On Mon, Oct 12, 2015 at 1:26 PM, <goo...@jan-schlueter.de> wrote:
> Sure! If you reimplemented the paper (or something like it with a working
> demo), the best idea would be to contribute your code to Lasagne/Recipes:
> https://github.com/Lasagne/Recipes

Very good! I should finish everything for the beginning of the next week.
I am also setting up a super-simple (artificial) problem to help
getting into the problem... help myself, I mean. :-)
I could also write a short tutorial about it.

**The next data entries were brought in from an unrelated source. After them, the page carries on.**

33. GramPositiveBiomass auto biomass (bio1_biomass)
   41.2914 ATP + 0.00793966 NAD + 0.00793966 NADP + 0.00793966 CoA + 0.00793966 FAD + 0.00793966 Pyridoxal phosphate + 0.00793966 S-Adenosyl-L-methionine + 0.261005 L-Glutamate + 0.00793966 Heme + 0.00793966 Mn2+ + 0.409331 Glycine + 0.00793966 Zn2+ + 0.267561 L-Alanine + 0.0424026 GTP + 0.323695 L-Lysine + 0.148326 L-Aspartate + 0.00793966 GSH + 0.00793966 Sulfate + 0.193398 L-Arginine + 0.0261242 CTP + 0.261005 L-Glutamine + 0.216753 L-Serine + 0.00793966 TPP + 0.00793966 Cu2+ + 0.113498 L-Methionine + 0.0282247 UTP + 0.00793966 Ca2+ + 0.0544956 L-Tryptophan + 0.176189 L-Phenylalanine + 41.257 H+ + 0.11104 L-Tyrosine + 0.056954 L-Cysteine + 0.00793966 Tetrahydrofolate + 0.00793966 Cl- + 0.34746 L-Leucine + 0.0167711 dATP + 0.00793966 Putrescine + 0.0819482 L-Histidine + 0.161028 L-Proline + 0.148326 L-Asparagine + 0.00793966 Co2+ + 0.307716 L-Valine + 0.186842 L-Threonine + 0.00793966 Calomide + 0.00793966 10-Formyltetrahydrofolate + 0.00793966 K+ + 0.00793966 Riboflavin + 0.0101057 dGTP + 0.00793966 Mg + 0.00793966 Spermidine + 0.270429 L-Isoleucine + 0.00793966 5-Methyltetrahydrofolate + 0.0101057 dCTP + 0.0167711 TTP + 0.00793966 Siroheme + 0.00180606 Bactoprenyl diphosphate + 0.00793966 Fe2+ + 0.00793966 fe3 + 0.00180606 tcam + 0.00793966 ACP + 0.00793966 2-Demethylmenaquinone 8 + 0.00793966 Menaquinone 8 + 0.00858713 phosphatidylethanolamine dioctadecanoyl + 0.00858713 Phosphatidylglycerol dioctadecanoyl + 0.00793966 Ubiquinone-8 + 0.00180606 Peptidoglycan polymer (n subunits) + 0.00180606 glycerol teichoic acid (n=45), linked, unsubstituted + 0.00180606 glycerol teichoic acid (n=45), linked, D-ala substituted + 0.00180606 glycerol teichoic acid (n=45), linked, glucose substituted + 0.00858713 Diisoheptadecanoylphosphatidylethanolamine + 0.00858713 Dianteisoheptadecanoylphosphatidylethanolamine + 0.00858713 Diisoheptadecanoylphosphatidylglycerol + 0.00858713 Dianteisoheptadecanoylphosphatidylglycerol + 0.00180606 Stearoyllipoteichoic acid (n=24), linked, unsubstituted + 0.00180606 Isoheptadecanoyllipoteichoic acid (n=24), linked, unsubstituted + 0.00180606 Anteisoheptadecanoyllipoteichoic acid (n=24), linked, unsubstituted + 0.00180606 Stearoyllipoteichoic acid (n=24), linked, glucose substituted + 0.00180606 Isoheptadecanoyllipoteichoic acid (n=24), linked, glucose substituted + 0.00180606 Anteisoheptadecanoyllipoteichoic acid (n=24), linked, glucose substituted + 0.00180606 Stearoyllipoteichoic acid (n=24), linked, N-acetyl-D-glucosamine + 0.00180606 Isoheptadecanoyllipoteichoic acid (n=24), linked, N-acetyl-D-glucosamine + 0.00180606 Anteisoheptadecanoyllipoteichoic acid (n=24), linked, N-acetyl-D-glucosamine + 0.00180606 Stearoyllipoteichoic acid (n=24), linked, D-alanine substituted + 0.00180606 Isoheptadecanoyllipoteichoic acid (n=24), linked, D-alanine substituted + 0.00180606 Anteisoheptadecanoyllipoteichoic acid (n=24), linked, D-alanine substituted + 0.00858713 Stearoylcardiolipin (B. subtilis) + 0.00858713 Isoheptadecanoylcardiolipin (B. subtilis) + 0.00858713 Anteisoheptadecanoylcardiolipin (B. subtilis) + Protein biosynthesis + DNA replication + RNA transcription => 45.354 H2O + 41.257 ADP + 41.2491 Phosphate + 0.1849 PPi + 0.00793966 Dimethylbenzimidazole + 0.00793966 Cobinamide + Biomass + 0.00793966 apo-ACP + 0.00722423 Peptidoglycan polymer (n-1 subunits)  (cytosol)

34. Peptidoglycan subunit synthesis (rxn10199_c0)
   Undecaprenyl-diphospho-N-acetylmuramoyl--N-acetylglucosamine-L-ala-D-glu-meso-2-6-diaminopimeloyl-D-ala-D-ala + Peptidoglycan polymer (n-1 subunits) <=> Bactoprenyl diphosphate + Peptidoglycan polymer (n subunits)  (cytosol)
   Genes: HR49_RS06195 and HR49_RS21225 and HR49_RS05375 and HR49_RS16040

35. Teichoic acid (glucose substituted) export (rxn10195_c0), EC 3.6.3.40
   Prenol-45n teichoic acid-glucose substituted + Peptidoglycan polymer (n-1 subunits) => H+ + Undecaprenylphosphate + glycerol teichoic acid (n=45), linked, glucose substituted  (cytosol)

36. Teichoic acid (D-alanine substituted) export (rxn10196_c0), EC 3.6.3.40
   Prenol-45n teichoic acid-alanine substituted + Peptidoglycan polymer (n-1 subunits) => H+ + Undecaprenylphosphate + glycerol teichoic acid (n=45), linked, D-ala substituted  (cytosol)

37. Teichoic acid (unsubstituted) export (rxn10194_c0), EC 3.6.3.40
   Prenol-45n teichoic acid + Peptidoglycan polymer (n-1 subunits) => H+ + Undecaprenylphosphate + glycerol teichoic acid (n=45), linked, unsubstituted  (cytosol)

38. anteisoheptadecanoyl-CDPdiacylglycerol:sn-glycerol-3-phosphate 3-phosphatidyltransferase (rxn10260_c0), EC 2.7.8.5
   Glycerol-3-phosphate + CDP-1,2-dianteisoheptadecanoylglycerol <=> CMP + Dianteisoheptadecanoylphosphatidylglycerophosphate  (cytosol)
   Genes: pgsA

39. anteisoheptadecanoyl-Phosphatidylglycerophosphate phosphohydrolase (rxn10266_c0), EC 3.1.3.27
   H2O + Dianteisoheptadecanoylphosphatidylglycerophosphate => Phosphate + H+ + Dianteisoheptadecanoylphosphatidylglycerol  (cytosol)

40. anteisoheptadecanoyl-cardiolipin synthase (rxn10338_c0)
   2 Dianteisoheptadecanoylphosphatidylglycerol <=> Glycerol + Anteisoheptadecanoylcardiolipin (B. subtilis)  (cytosol)
   Genes: cls

41. stearoyl-cardiolipin synthase (rxn10336_c0)
   2 Phosphatidylglycerol dioctadecanoyl <=> Glycerol + Stearoylcardiolipin (B. subtilis)  (cytosol)
   Genes: cls

42. isoheptadecanoyl-cardiolipin synthase (rxn10337_c0)
   2 Diisoheptadecanoylphosphatidylglycerol <=> Glycerol + Isoheptadecanoylcardiolipin (B. subtilis)  (cytosol)
   Genes: cls

43. myristoyl-cardiolipin synthase (rxn10335_c0)
   2 Phosphatidylglycerol ditetradecanoyl <=> Glycerol + Myristoylcardiolipin (B. subtilis)  (cytosol)
   Genes: cls

44. isohexadecanoyl-cardiolipin synthase (rxn10342_c0)
   2 Diisohexadecanoylphosphatidylglycerol <=> Glycerol + Isohexadecanoylcardiolipin (B. subtilis)  (cytosol)
   Genes: cls

45. isopentadecanoyl-cardiolipin synthase (rxn10340_c0)
   2 Diisopentadecanoylphosphatidylglycerol <=> Glycerol + Isopentadecanoylcardiolipin (B. subtilis)  (cytosol)
   Genes: cls

46. palmitoyl-cardiolipin synthase (rxn10334_c0)
   2 Phosphatidylglycerol dihexadecanoyl <=> Glycerol + Palmitoylcardiolipin (B. subtilis)  (cytosol)
   Genes: cls

47. isotetradecanoyl-cardiolipin synthase (rxn10339_c0)
   2 Diisotetradecanoylphosphatidylglycerol <=> Glycerol + Isotetradecanoylcardiolipin (B. subtilis)  (cytosol)
   Genes: cls

48. anteisopentadecanoyl-cardiolipin synthase (rxn10341_c0)
   2 Dianteisopentadecanoylphosphatidylglycerol <=> Glycerol + Anteisopentadecanoylcardiolipin (B. subtilis)  (cytosol)
   Genes: cls

49. anteisoheptadecanoyl-glycerol-3-phosphate O-acyltransferase (rxn10206_c0), EC 2.3.1.15
   Glycerol-3-phosphate + fa12coa => CoA + 1-anteisoheptadecanoyl-sn-glycerol 3-phosphate  (cytosol)
   Genes: plsX and HR49_RS21830 and plsY

50. 12-methyl-tetra-decanoyl-ACP:[acyl-carrier-protein] transferase (rxn05451_c0), EC 2.3.1.0
   CoA + 2 H+ + 12-methyl-tetra-decanoyl-ACP <=> fa4coa + ACP  (cytosol)
   Genes: fabD

51. anteisopentadecanoyl-glycerol-3-phosphate O-acyltransferase (rxn10209_c0), EC 2.3.1.15
   Glycerol-3-phosphate + fa4coa => CoA + 1-anteisopentadecanoyl-sn-glycerol 3-phosphate  (cytosol)
   Genes: plsX and HR49_RS21830 and plsY

52. anteisopentadecanoyl-1-acylglycerol-3-phosphate O-acyltransferase (rxn10218_c0), EC 2.3.1.51
   fa4coa + 1-anteisopentadecanoyl-sn-glycerol 3-phosphate => CoA + H+ + 1,2-dianteisopentadecanoyl-sn-glycerol 3-phosphate  (cytosol)
   Genes: HR49_RS02235

53. anteisopentadecanoyl-phosphatidate cytidylyltransferase (rxn10224_c0), EC 2.7.7.41
   CTP + 1,2-dianteisopentadecanoyl-sn-glycerol 3-phosphate <=> PPi + H+ + CDP-1,2-dianteisopentadecanoylglycerol  (cytosol)
   Genes: HR49_RS18315

54. anteisopentadecanoyl-CDPdiacylglycerol-serine O-phosphatidyltransferase (rxn10230_c0), EC 2.7.8.8
   L-Serine + CDP-1,2-dianteisopentadecanoylglycerol => CMP + 2 H+ + Dianteisopentadecanoylphosphatidylserine  (cytosol)
   Genes: pssA

55. anteisopentadecanoyl-phosphatidylserine decarboxylase (rxn10236_c0), EC 4.1.1.65
   2 H+ + Dianteisopentadecanoylphosphatidylserine <=> CO2 + Dianteisopentadecanoylphosphatidylethanolamine  (cytosol)
   Genes: HR49_RS07585

56. anteisopentadecanoyl-CDPdiacylglycerol:sn-glycerol-3-phosphate 3-phosphatidyltransferase (rxn10263_c0), EC 2.7.8.5
   Glycerol-3-phosphate + CDP-1,2-dianteisopentadecanoylglycerol <=> CMP + Dianteisopentadecanoylphosphatidylglycerophosphate  (cytosol)
   Genes: pgsA

57. anteisopentadecanoyl-Diacylglycerol kinase (rxn10257_c0), EC 2.7.1.107
   ATP + 1,2-Dianteisopentadecanoyl-sn-glycerol <=> ADP + 1,2-dianteisopentadecanoyl-sn-glycerol 3-phosphate  (cytosol)
   Genes: HR49_RS07950

58. 12-methyl-tridecanoyl-ACP:[acyl-carrier-protein] transferase (rxn05455_c0), EC 2.3.1.0
   CoA + 2 H+ + 12-methyl-tridecanoyl-ACP <=> fa1coa + ACP  (cytosol)
   Genes: fabD

59. isotetradecanoyl-1-acylglycerol-3-phosphate O-acyltransferase (rxn10216_c0), EC 2.3.1.51
   fa1coa + 1-isotetradecanoyl-sn-glycerol 3-phosphate => CoA + H+ + 1,2-diisotetradecanoyl-sn-glycerol 3-phosphate  (cytosol)
   Genes: HR49_RS02235

60. isotetradecanoyl-phosphatidate cytidylyltransferase (rxn10222_c0), EC 2.7.7.41
   CTP + 1,2-diisotetradecanoyl-sn-glycerol 3-phosphate <=> PPi + H+ + CDP-1,2-diisotetradecanoylglycerol  (cytosol)
   Genes: HR49_RS18315

61. isotetradecanoyl-CDPdiacylglycerol-serine O-phosphatidyltransferase (rxn10228_c0), EC 2.7.8.8
   L-Serine + CDP-1,2-diisotetradecanoylglycerol => CMP + 2 H+ + Diisotetradecanoylphosphatidylserine  (cytosol)
   Genes: pssA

> We can then see if and how to move some of your layer implementations
> directly to Lasagne. The recurrent layers are still a bit rough on the
> edges, and we're pondering a redesign:
> https://github.com/Lasagne/Lasagne/issues/425

I see. Anyway, no big deal. I can push my code and then help you in
refactoring it according to the new design goals.

> In any case, I'd be interested in how you implemented the decoder, and
> adding your code to Lasagne/Recipes will help the discussion about
> lasagne.layers.recurrent.
> Let us know if you need any help with sending a pull request!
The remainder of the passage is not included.